どうやら彼女もすこし早く目が覚めてしまったようだ。
「おはよう」
「おはよ〜、早いね」
「君の方が早いでしょ。寝れた?」
「ばっちり、なんならいつもよりスッキリしてるかも」
「そりゃよかった」
彼女はすでにメイクを軽く済ませ、ポットにほうじ茶を入れてくれていた。
甘く香ばしい香りが部屋に漂っている。ずずず、と啜ると、湯呑みの底に茶葉が残っていて、少しむせた。
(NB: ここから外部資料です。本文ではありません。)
acyl-CoA synthetase pathway

Organism: Sorghum bicolor
Source: SorghumCyc 1.0.1 (computationally predicted pathway/genome database)

Steps:
1. a fatty acid + coenzyme A + ATP => a fatty acyl CoA + diphosphate + AMP (EC 6.2.1.3; RXN-7904)
   enzyme: acyl-CoA synthetase long-chain family member 3, putative, expressed, encoded by Sb10g003970.1 (SB10G003970.1), Sb09g002640.2 (SB09G002640.2), Sb09g002640.1 (SB09G002640.1), Sb08g004330.2 (SB08G004330.2), Sb08g004330.1 (SB08G004330.1), Sb08g001010.1 (SB08G001010.1), Sb06g031250.1 (SB06G031250.1), Sb05g021840.1 (SB05G021840.1), Sb05g004500.1 (SB05G004500.1), Sb05g002770.1 (SB05G002770.1), Sb05g001740.3 (SB05G001740.3), Sb05g001740.2 (SB05G001740.2), Sb05g001740.1 (SB05G001740.1), Sb03g031270.2 (SB03G031270.2), Sb03g031270.1 (SB03G031270.1), Sb03g029880.1 (SB03G029880.1)

Genes (16): Sb10g003970.1, Sb09g002640.2, Sb09g002640.1, Sb08g004330.2, Sb08g004330.1, Sb08g001010.1, Sb06g031250.1, Sb05g021840.1, Sb05g004500.1, Sb05g002770.1, Sb05g001740.3, Sb05g001740.2, Sb05g001740.1, Sb03g031270.2, Sb03g031270.1, Sb03g029880.1

Identifier: PWY-5143
Synonyms: fatty acid activation
Pathway class: Fatty Acids and Lipids
Linked pathways: a fatty acyl CoA -> very long chain fatty acid biosynthesis -> epicuticular wax biosynthesis -> sphingolipid biosynthesis (plants) -> triacylglycerol biosynthesis; a -> fatty -> acid -> triacylglycerol degradation -> acyl-ACP thioesterase pathway
Expected taxonomic range: Embryophyta
Evidence: computational
Organism: Tarenaya hassleriana
Source: MapMan bin assignment (PLAZA 5.0)

Genes assigned to this bin (3):
- THA.LOC104805326
- THA.LOC104822508
- THA.LOC104823984

MapMan bin: Nucleotide metabolism > deoxynucleotides > biosynthesis > ribonucleoside-diphosphate reductase heterodimer > small subunit
Identifier: 6.3.1.1.2
Parent terms: is a Nucleotide metabolism > deoxynucleotides > biosynthesis > ribonucleoside-diphosphate reductase heterodimer
- ATP + Pyridoxal → ADP + H+ + Pyridoxal 5'-phosphate in the cytosol. Pyridoxal kinase (EC 2.7.1.35), no gene assigned.
- ATP + N Ribosylnicotinamide C11H15N2O5 → ADP + H+ + NMN in the cytosol. Ribosylnicotinamide kinase (EC 2.7.1.22), encoded by WP_042242079.1 or WP_052417963.1.
- 2-Succinyl-6-hydroxy-2,4-cyclohexadiene-1-carboxylate → H2O + O-Succinylbenzoate in the cytosol. O-succinylbenzoate-CoA synthase (EC 4.2.1.113), no gene assigned.
- ATP + CoA + O-Succinylbenzoate → AMP + Diphosphate + O-Succinylbenzoyl-CoA in the cytosol. O-succinylbenzoate-CoA ligase (EC 6.2.1.26), encoded by WP_042246331.1.
- O-Succinylbenzoyl-CoA → CoA + 1,4-Dihydroxy-2-naphthoate in the cytosol. Naphthoate synthase (EC 4.1.3.36), encoded by WP_042246320.1.
- ATP + Thiamin → ADP + H+ + Thiamin monophosphate in the cytosol. Thiamine kinase (EC 2.7.1.89), no gene assigned.
- ATP + Thiamin monophosphate → ADP + Thiamine diphosphate in the cytosol. Thiamine-phosphate kinase (EC 2.7.4.16), encoded by WP_042242169.1.
- 2 [4Fe-4S] iron-sulfur cluster + 2 H+ + Hydrogen peroxide → 2 [3Fe-4S] damaged iron-sulfur cluster + 2 Fe3+ + 2 H2O in the cytosol. Iron-sulfur cluster damage (peroxide, spontaneous), encoded by spontaneous.
- [3Fe-4S] damaged iron-sulfur cluster + Fe2+ → [4Fe-4S] iron-sulfur cluster in the cytosol. Iron-sulfur cluster repair, encoded by WP_042241588.1.
Pathway: Cationic antimicrobial peptide (CAMP) resistance - Streptococcus cristatus
KEGG pathway soi01503
Organism: Streptococcus cristatus (Prokaryotes > Bacteria > Bacilli > Streptococcus)
Class: Human Diseases > Drug resistance: antimicrobial

Interactions and regulation (reference wiring, genes placed by orthology)
  Key: -> activation, -| inhibition, => induced expression, =| repressed expression, --- binding, -+- dissociation, ..> indirect effect, -/- lost interaction, ... state change.
  I872_10395 [dltD] --- I872_10405 [dltB]
  I872_10400 [dltC] --- D-Alanine

Genes
  I872_10675: DegP protein [K04771; EC 3.4.21.107]
  I872_05975: cyclophilin type peptidyl-prolyl cis-trans isomerase [K03767; EC 5.2.1.8]
  I872_10410: D-alanine--poly(phosphoribitol) ligase subunit 1 [K03367; EC 6.1.1.13]
  I872_10405: hypothetical protein [K03739]
  I872_10400: D-alanine--poly(phosphoribitol) ligase subunit 2 [K14188; EC 6.1.1.13]
  I872_10395: D-alanine transfer protein [K03740]
Archaeal ribosomal proteins in Blautia hansenii DSM 20583

Genome GCF_002222595.2 (Clostridia); 2 of 33 orthologous groups present.

- Rpl7Ae, Ribosomal protein L7Ae (RNA K-turn-binding protein) (COG1358): CGC63_RS05730 (WP_004222688.1, 104 aa)
- RPL14A, Ribosomal protein L14E/L6E/L27E (COG2163): CGC63_RS12680 (WP_003022753.1, 92 aa)
Not found in this genome: RPP1A (COG2058), RPL13 (COG4352), RPL15A (COG1632), RPL18A (COG1727), RPL19A (COG2147), RPL20A (COG2157), RPL21A (COG2139), RPL24A (COG2075), RPL30E (COG1911), RPL31A (COG2097), Rpl32e (COG1717), RPL34A (COG2174), Rpl35A (COG2451), RPL43A (COG1997), RPL37A (COG2126), RPL39 (COG2167), RPL40A (COG1552), RPL42A (COG1631), RPS3A (COG1890), RPS4A (COG1471), RPS6A (COG2125), RPS8A (COG2007), RPS17A (COG1383), RPS19A (COG2238), RPS24A (COG2004), RPS25 (COG4901), RPS26B (COG4830), RPS27ae (COG1998), RPS27A (COG2051), RPS28A (COG2053), RPS30 (COG4919)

彼女は、いつでも出れるよ、と声をかけ自分の部屋に戻っていった。
顔を洗って、歯を磨く。着ていく服は何にしよう。運転がしやすいように、ストレットが効いた大きめのチノパンと、お気に入りのラルフローレンのシャツを羽織っていくことにした。
行こう、と声をかけ、二人で玄関を出る。
「やっぱり、なんか、変な感じだね」
「久しぶりに出かけるからなぁ」
学生最後の年に買った、白のセダンに乗り込み、シートベルトを閉める。
ローンは一昨年払い終えたばかりだった。
あたりは静まり返っていて、車のエンジン音だけが不自然に響き渡っていく。
バックミラーに目をやると、空が少し明るんでいるのがわかる。
「こんな早い時間に出かけるなんて、いつ以来だろう」
「そうだね、お腹すいた〜」
「コンビニに寄ろうか」
「そうしよう」
細い道から国道に入ってしばらく走らせると、お目当てのコンビニにたどり着いた。大型トラックが駐車できるスペースがあり、店舗の前では長距離ドライバーであろう男性たちが、煙草を燻らせながら語らいあっていた。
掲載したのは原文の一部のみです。